It was a winter Permaculture festival at Djanbung Gardens, with over 100 people showing up to our annual open day event.
With a cornucopia of fresh produce and tropical tubers for sale, free permaculture workshops given by students and professionals alike and a great set by local afro-reggae masters Kindling, the place was a hive of activity and inspiration.
After a good day or so of busy bee-ing around the property, harvesting vegetables and tubers and generally tidying up, the gardens were looking spectacular. With an action-packed time schedule for the day, it was all go from 10am as the first inquisitive punters came down to check it all out.
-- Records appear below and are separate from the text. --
THEM4, HIRIP3, CA13, DPYSL5, PSMD5, WNK3, NDST1, AK5, SAMD13, CREM, CSPP1, SLC35E2B, RAB2B, LRP3, FOXA3, TMEM14C, LZTS1, BCOR, UBAC1, CORO1B, MID1IP1, NIPBL, MRPL15, AIFM1, KIAA1671,
DEFB1, SURF4, FUNDC1, ANKS6, LRPPRC, YEATS2, ZNF282, ATF6, ANKRD17, POC1B-GALNT4, POT1, NUDT17, ATF4, ISL2, THBD, TPCN2, LPIN3, MKRN1, ZSCAN22, DTL, CENPF, CCDC174, CDKN2C, NCOA5, CEP135,
NUDT15, ACSF2, SLC25A32, SLIRP, KIAA1143, SIRPB1, UNC13D, ERMN, FITM2, SSH1, ABCD3, WDR83, HIF1AN, PIK3CD, MACROH2A1, APOLD1, DBR1, TSLIG3A, MIDN, ANKRD46, ST8SIA4, NAA50, CDKN3, THSD8, MTRF1L,
AEN, CCDC126, CHN2, UBA52, SPECC1, SPAAR, SUPT6H, COPS3, SP5, HACD4, RBM34, POLG, GPX8, RMND5B, TAGAP, ATG13, DCAF11, GAS2, NIBAN3, MOSPD1, ERFL, STAC, ELAVL3, CCND1, VEZF1,
SNX22, ATF7-NPFF, TRERF1, TEC, TUBA4A, ANAPC2, RPS3A, MACC1, RPL34, PCIF1, UBE2S, MED14, C9orf40, IFT80, OSCP1, ZNF562, HGH1, ITFG2, CCL8, UBE2J1, KIAA1328, ARID4B, TRIM8, TPT1, TMIE,
GSTA4, TBX10, FNIP2, TRMT1, PPP1R15A, GIPC1, NRXN2, POC1A, PLCB3, CD48, ZNF804A, RAB5C, PRKRIP1, SREBF1, ZNF696, ZHX3, KEAP1, OGA, NTPCR, H2AC21, ITSN1, ATG9A, MST1R, SIN3B, ALG10B,
B3GNT4, WNT2B, PLXDC1, ANKRD63, TTC21B, LRRC36, ABHD1, GAA, FAM120A, TST, FAM47E, DDX25, TMEM254, RFESD, FLVCR2, HPS1, HIC1, ZNF747, FKTN, FUZ, ZBTB40, SLC38A12, TCF3, ZCCHC4, EXD1,
ZNF165, MCM4, ATP6AP1L, WWC2, ZHX1-C8orf76, TRMT112, SHPRH, CNPY3, MPRIP, TMED2, MRPL13, RHEB, TMEM69, SNX31, IL10RB, TMEM14A, ENO1, PROSER1, ZFP36L2, SFTPA2, NEURL3, GSKIP, CIRSR, DHX38, PHPT1,
CELA2B, GSPT2, COX19, ENTR1, ZNF674, ZNF124, RPUSD2, FAM234B, CST9, HS3ST2, SIX2, RAD54B, ANKRD24, CLNK, ZSCAN2, SLC33A1, MKRN2, FCHO1, CC2D1A, BRPF1, GMPR2, CCT6A, FOXJ1, PXT1, CFAP298,
SYT3, AKAP19, PHACTR4, NETO2, ARNT, ACTN4, MAFG, ZSCAN25, HES1, MIGA1, HSD17B11, SEMA3G, TOMM34, ZNF687, B4GALNT1, TUBA1C, TDRD7, KCNH8, MORC2, C22orf46P, SLC6A9, HDAC5, CAB39, MFF, CPSF7,
STK26, SAAL1, SPRYD3, CAPN5, GALNT6, DNAJA2, SLC35H1, ERAP1, CHTOP, AP1G1, TMEM18, ALDH18A1, GNA15, SRGAP3, IST1, CNIH3, DYNC2LI1, C1GALT1C1, DHFR, UQCC5, TAF1D, MLPH, PCNX4, PPP1R12B, IGFBP3,
ASAH1, GFPT2, ATP7A, SNUPN, EEF1E1, SMIM26, LONP2, FZD1, ZNF384, TTK, SEC23B, SMCO4, STARD6, MYB, ZDHHC21, DNAH2, MLLT3, PANO1, STAB1, BLOC1S5-TXNDC5, NTSR1, AJUBA, SVIL, ERAP2, CCDC87,
SF3B6, C19orf38, TNNI3K, WDR62, GABPA, DIP2A, DEDD2, CHD1L, SLFN5, SIPA1L1, HSPA5, ZBTB14, HSDL1, DLX3, TRIT1, TRPT1, ASGR1, CDC45, KIF20A, TNNC1, TWSG1, SPATA4, KCTD14, SERP1, ACTR3,
CLEC10A, PCDHB3, NCSTN, SPAG4, TOMM40L, ZNF891, PDCD5, TMEM44, CHD3, COQ10B, FPR1, WDR44, ZNF181, CCNH, KLHL24, NKG7, TMEM222, LY75, GRAP2, NDUFA2, RASA1, C2CD3, PSMG3, XKR5, IQCE,
KCTD10, TMEM43, NSL1, HMGCS1, COX14, ARIH1, UBQLN2, BTBD6, SPPL2A, PAFAH1B1, WIPI2, MFSD11, RNFT2, NHLRC2, SERTAD2, FLT3, POU4F1, WHRN, CSK, CBFB, PALD1, ZNF561, TMEM231, INKA1, RELL2,
ARID5B, CTDSPL, CHP1, POMP, PCDHGC3, NUP153, SYCE3, LDAH, ERP44, UGCG, WFS1, ZNF788P, CATSPER4, CSTPP1, KIF3B, GLMN, CD276, TRMO, PRKACA, TSHR, LRMDA, DNAJC5B, H2AC6, KLF10, STMND1,
PIGBOS1, PIGS, SLCO4A1, TECPR1, PAFAH1B2, MRPS2, ARAP3, NEMP2, PON2, SLC25A1, GNPTAB, SIRT4, ATG10, IFT122, PFN1, ZNF433, SF3A1, TMED4, CSRNP2, TUBB6, NTN1, BTF3L4, NECAB3, RC3H2, SFRP2,
POFUT4, UQCRB, ACSL1, VAMP4, SIRAL1, RBM33, CREB1, ZNF581, MPP7, MLEC, SLC35A4, PPEF1, LZTFL1, IMPA2, RPE, RAD51, ZBTB44, ZNF274, ING4, GP9, VPS33A, C11orf21, CCNQ, EVI2A, CEP19,
NXPH1, COPZ1, SH3RF1, RAB1A, EXO1, BCL9, FBRSL1, DLX4, TTC23, UBE2L6, MAP3K8, BAG1, FCRL2, QDPR, CDC5L, ELMO3, C9orf72, TWF1, ZNF423, ZBTB47, FUCA2, CFDP1, SDHD, DDX42, NUCKS1,
SAC3D1, ZNF33B, ZNF544, ALS2, SPATA2, KCNH2, MIGA2, NKAPD1, BRINP3, PDE6D, ZNF852, MAGED2, MCPH1, PPCDC, PLEKHA8, PLAGL1, DHFR2, BLZF1, METTL27, ACSL3, PUF60, ZNF692, CAMP, SLTM, TPRA1,
MRPS18A, FN1, GPBP1L1, PDE7A, DUSP4, BMAL2, MMP19, PDHB, GLT1D1, USP36, ZNF263, WDR87, RC3H1, DHX33, ATG2A, FITM1, SCAPER, RNF207, LRP11, SCUBE2, SMARCC2, ADK, ETFB, CENPH, PTCD2,
CDO1, SUPT3H, EBPL, MRPL39, PWP1, PEX16, ELP2, USP33, RNASE4, HNMT, ATG4B, KATNAL2, DENND2B, ENSA, DNAH8, G3BP1, CSKMT, HDAC6, DONSON, DCAF17, LRRC71, RHBDF2, CCT4, BABAM1, PDP1,
NID1, GNAT2, HIVEP3, SLC7A2, BIVM, NLRP12, LSP1, MAPRE1, TRAF7, GPR160, RANBP3, FBXW5, CADM2, ATXN2L, CASP6, HEYL, SHFL, MRGPRG, DCUN1D3, CISD2, HCN2, NOCT, KLHL3, HTR3A, CLCF1,
LRRC32, TRIB2, DLL4, TLE1, MRPS27, NDUFA10, IL4I1, ELK1, ACE, NDUFB1, ZNF621, DR1, CFAP54, BCAS3, CREB3L2, HCST, GLUD1, TMEM126B, RNF130, ZNF787, ZNF669, GNA13, UIMC1, SHOC2, NOP2,
EP300, OMA1, PCBP4, LPCAT1, RABIF, BTBD1, POLE2, VPS50, TRIM33, BRINP1, ERICH6, KDM7A, ANKRA2, TCAIM, ITPKB, TRAPPC3, PTGFRN, MAP3K2, KANK1, TMEM217, ZNF791, P2RX1, PTRH2, H1-5, PHOSPHO2,
NSMAF, C6orf52, MED17, EFCAB7, CRIP3, FPGS, THBS1, DRC7, COTL1, CLPSL2, UBXN1, XPC, FAM174B, SNRPG, ZNF410, LARS1, AGMAT, JADE2, COMMD8, ABCB9, METTL8, TINF2, PDGFRA, PLCL2, ZNF480,
PEX3, SLC43A1, PIGA, JADE3, GLRX3, MARCHF2, TSPAN33, MRPL57, GPN3, USP21, BAG2, TMED8, HACE1, DDX19A, PPP2R5B, ANKRD33B, CIAO1, GABARAPL2, ZNF680, ZFAND6, CYP2W1, UCN2, OSGEP, APBB3, GCA,
NATD1, TTC14, IKBKB, CAPRIN2, TRNT1, BTN3A2, TM9SF1, MID2, HDAC8, PIGB, DACH1, TM2D1, XPO5, ATP5PO, USHBP1, HAP1, ZNF395, REV3L, APH1B, NME3, EID2B, LAP3, ITGAL, WDR27, ZBTB32,
MEF2D, MRM3, DPH1, RPL11, TTLL12, CEP43, CLEC4A, CDC26, IGFBP7, PDK3, GOLPH3L, USE1, DIAPH3, CMTR1, CNTLN, KIF21A, GALM, PIPOX, GSDMC, ZNF496, KHDC4, DPM1, FAM161B, ALG1, FLYWCH1,
ZSWIM8, MTA2, LRRK1, DALRD3, RFX5, ZNF512, SLC16A3, ZNF500, CD40, PLEKHH1, EGR4, PUM3, RUFY2, UBASH3B, SEMA6B, TGS1, TTPAL, ADORA2B, TRIO, MBOAT2, HAUS4, ZEB1, ADSS1, DHX15, WASHC5,
TRAPPC4, AVEN, MPEG1, EHD2, PTTG1, PTP4A2, KCNK6, LRRC20, LDLRAD4, GOPC, RBM38, DTNA, ZNF850, HHIPL1, FN3KRP, NAGLU, NFATC2IP, CFAP97D1, IKBKE, GAB1, SLC25A14, UCKL1, RSAD2, CNPPD1, TM6SF1,
SPATA20, SNAI1, CCL25, RSRP1, C1orf50, SRSF5, TOMM20L, DHX40, CYTH3, RFX7, ZNF597, SERPINB10, GAPVD1, CLIP1, PUM1, USP51, ARL6IP5, MDGA1, CENPQ, KBTBD4, CDC27, CDC23, HPF1, IFIT1, CSTF2,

TLUD Stove Construction Workshop
One of the highlights was early in the day, with Conan giving a workshop on the Top-Lit Up-Draft (TLUD) stove alongside biochar gurus such as NSW ‘Charmaster’, Dolph Cook and Barry Batchelor, Director of Black Earth Biochar. The T.L.U.D is an incredibly simple and beautiful piece of appropriate technology, the basic principle being wood pyrolysis or ‘gasification’ rather than straight burning. The fuel (generally small twigs or, in Conan’s case, compressed sawdust pellets) is places into the inner chamber of the stove, which is then lit from the top, rather than from underneath. This encourages the wood to not ‘burn’ in the usual sense, but rather heats it to a point where gases are released, giving a clean, efficient burn more like a gas stove. Conan’s specimen, made from a couple of paint tins and a few bits of wire burned for an hour with little more than a handful of sawdust pellets. Long enough to cook a family meal and boil the kettle to boot!
For more of an insight into TLUD stoves check out this blog: http://backyardpermaculture.blogspot.com/search/label/Biochar
Community Networking Conversation Café
It was all about reconnecting and relocalising with Sofi taking the reins of the Transition movement into her hands and hosting a Building Sustainable Communities workshop. People were put into groups of four or five and asked to discuss what the concept of healthy community meant to them and to talk about ways they could bring this into their bioregion. It was an engaging discussion for all with talk of everything from compassion vs empathy to kerbside veggie gardens and ‘sustainable internet’. It turned out to be a great ice-breaker to have early in the day as well as an effective networking tool for people in the same bioregion to brainstorm ideas for their community.
Seed Saving – The Best Insurance Policy There Is
Things got a bit seedy with Charlie’s Seed to Seed workshop – a guide to establishing the best family insurance policy there is. Using some rotten eggplant and a squishy old Richmond River cucumber (a localised variety originally introduced by an American soldier from the window of a train heading out of Casino early last century) folks were shown how to complete the full cycle of their veggie gardens by harvesting and processing seed. The cucumber and eggplant, as with any ‘wet’ seed, needed to be scraped out and fermented for three days before being cleaned and dried out on paper towel. ‘Dry’ seeds such as basil and lettuce on the other hand (ones that form in a seedhead or pod on the plant and then dry out in the sun) can be plucked and stored in paper bags until every seed has fallen out of the capsule or head or until they are dry enough to thresh and separate from the chaff.
Wild Food Forage & Edible Weeds
Toni took everyone out on an expedition around the property where they were introduced to the various edible obscurities that can be found lurking in most backyard lawns. Gushing forth rave reviews on such delicacies as chickweed salad and apple & dock crumble, she had the entire group practically grazing their way around Djanbung Gardens. Ending up at the bushfoods forest, people were introduced to some of the native goodies that can grow in the region such as the lemon, anise and cinnamon myrtles, finger lime and lillypilly.
Natural Craft Materials
Anyone wondering what to do with their surplus supply of privet were treated to a surprise when Jess demonstrated its superb usefulness as a basket weaving material. She gave insights into various basket-weaving techniques using privet, wysteria and various other commonly found and weedy cane plants, as well as delivering a beautiful demonstration on homemade paper-mache and paper making.
The day was back-to-back action, with every topic being covered from Compost Tea to Bamboo Crafting, and anyone lucky enough to make it down was treated to a lifetime’s worth of Permaculture knowledge condensed into one fun-filled open-day. From the quality and insightfulness of the workshops and the hard work of all of the students and volunteers involved, it’s clear that the next generation of highly-skilled permies emerging from PCA are getting ready to take on the world!